Data excerpts:
★ ★ ★
UDP-alpha-D-glucuronate biosynthesis in Nothocercus julius

Class: Nucleotide-sugar biosynthesis. Proteins placed by automatic annotation (unreviewed entries).

Sub-pathway: UDP-alpha-D-glucuronate from UDP-alpha-D-glucose
Step 1 of 1: UDP-glucose 6-dehydrogenase (EC 1.1.1.22). Genes: Ugdh_0 (NOTJUL_R05694, A0A7K7W018), Ugdh_1 (NOTJUL_R04073, A0A7K7WMM6)
  UDP-alpha-D-glucose + 2 NAD(+) + H2O = UDP-alpha-D-glucuronate + 2 NADH + 3 H(+) [RHEA:23596]
UDP-alpha-D-glucuronate biosynthesis in Eurystomus gularis

Class: Nucleotide-sugar biosynthesis. Proteins placed by automatic annotation (unreviewed entries).

Sub-pathway: UDP-alpha-D-glucuronate from UDP-alpha-D-glucose
Step 1 of 1: UDP-glucose 6-dehydrogenase (EC 1.1.1.22). Genes: Ugdh (EURGUL_R14200, A0A7L4D603)
  UDP-alpha-D-glucose + 2 NAD(+) + H2O = UDP-alpha-D-glucuronate + 2 NADH + 3 H(+) [RHEA:23596]
Organism: Oxynema acuminatum PCC 6304. Proteins placed by automatic annotation (unreviewed entries).

Sub-pathway: UDP-alpha-D-glucuronate from UDP-alpha-D-glucose
Step 1 of 1: UDP-glucose 6-dehydrogenase (EC 1.1.1.22). Genes: Oscil6304_0030 (K9TBA2)
  UDP-alpha-D-glucose + 2 NAD(+) + H2O = UDP-alpha-D-glucuronate + 2 NADH + 3 H(+) [RHEA:23596]

Pathway: UDP-alpha-D-glucuronate biosynthesis (nucleotide-sugar biosynthesis) in Oxynema acuminatum PCC 6304.
A KEGG organism pathway
Organism: Thiobacillus sedimenti (Prokaryotes > Bacteria > Betaproteobacteria > Thiobacillus)
Only part of this genome's gene assignments is listed here.

Reactions
  di-trans,poly-cis-Undecaprenyl diphosphate => di-trans,poly-cis-Undecaprenyl phosphate. di-trans,poly-cis-Undecaprenyl diphosphate + H2O <=> di-trans,poly-cis-Undecaprenyl phosphate + Orthophosphate (R05627, EC 3.6.1.27). Catalysed by undecaprenyl-diphosphatase: VA613_09595.

The pathway described above: Teichoic acid biosynthesis - Thiobacillus sedimenti
KEGG pathway tsw00552
Class: Metabolism > Glycan biosynthesis and metabolism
★ ★ ★
Your instructions:
Reproduce the entries above in full by retyping them exactly.

Solution to the problem:
UDP-alpha-D-glucuronate biosynthesis in Nothocercus julius

Class: Nucleotide-sugar biosynthesis. Proteins placed by automatic annotation (unreviewed entries).

Sub-pathway: UDP-alpha-D-glucuronate from UDP-alpha-D-glucose
Step 1 of 1: UDP-glucose 6-dehydrogenase (EC 1.1.1.22). Genes: Ugdh_0 (NOTJUL_R05694, A0A7K7W018), Ugdh_1 (NOTJUL_R04073, A0A7K7WMM6)
  UDP-alpha-D-glucose + 2 NAD(+) + H2O = UDP-alpha-D-glucuronate + 2 NADH + 3 H(+) [RHEA:23596]
UDP-alpha-D-glucuronate biosynthesis in Eurystomus gularis

Class: Nucleotide-sugar biosynthesis. Proteins placed by automatic annotation (unreviewed entries).

Sub-pathway: UDP-alpha-D-glucuronate from UDP-alpha-D-glucose
Step 1 of 1: UDP-glucose 6-dehydrogenase (EC 1.1.1.22). Genes: Ugdh (EURGUL_R14200, A0A7L4D603)
  UDP-alpha-D-glucose + 2 NAD(+) + H2O = UDP-alpha-D-glucuronate + 2 NADH + 3 H(+) [RHEA:23596]
Organism: Oxynema acuminatum PCC 6304. Proteins placed by automatic annotation (unreviewed entries).

Sub-pathway: UDP-alpha-D-glucuronate from UDP-alpha-D-glucose
Step 1 of 1: UDP-glucose 6-dehydrogenase (EC 1.1.1.22). Genes: Oscil6304_0030 (K9TBA2)
  UDP-alpha-D-glucose + 2 NAD(+) + H2O = UDP-alpha-D-glucuronate + 2 NADH + 3 H(+) [RHEA:23596]

Pathway: UDP-alpha-D-glucuronate biosynthesis (nucleotide-sugar biosynthesis) in Oxynema acuminatum PCC 6304.
A KEGG organism pathway
Organism: Thiobacillus sedimenti (Prokaryotes > Bacteria > Betaproteobacteria > Thiobacillus)
Only part of this genome's gene assignments is listed here.

Reactions
  di-trans,poly-cis-Undecaprenyl diphosphate => di-trans,poly-cis-Undecaprenyl phosphate. di-trans,poly-cis-Undecaprenyl diphosphate + H2O <=> di-trans,poly-cis-Undecaprenyl phosphate + Orthophosphate (R05627, EC 3.6.1.27). Catalysed by undecaprenyl-diphosphatase: VA613_09595.

The pathway described above: Teichoic acid biosynthesis - Thiobacillus sedimenti
KEGG pathway tsw00552
Class: Metabolism > Glycan biosynthesis and metabolism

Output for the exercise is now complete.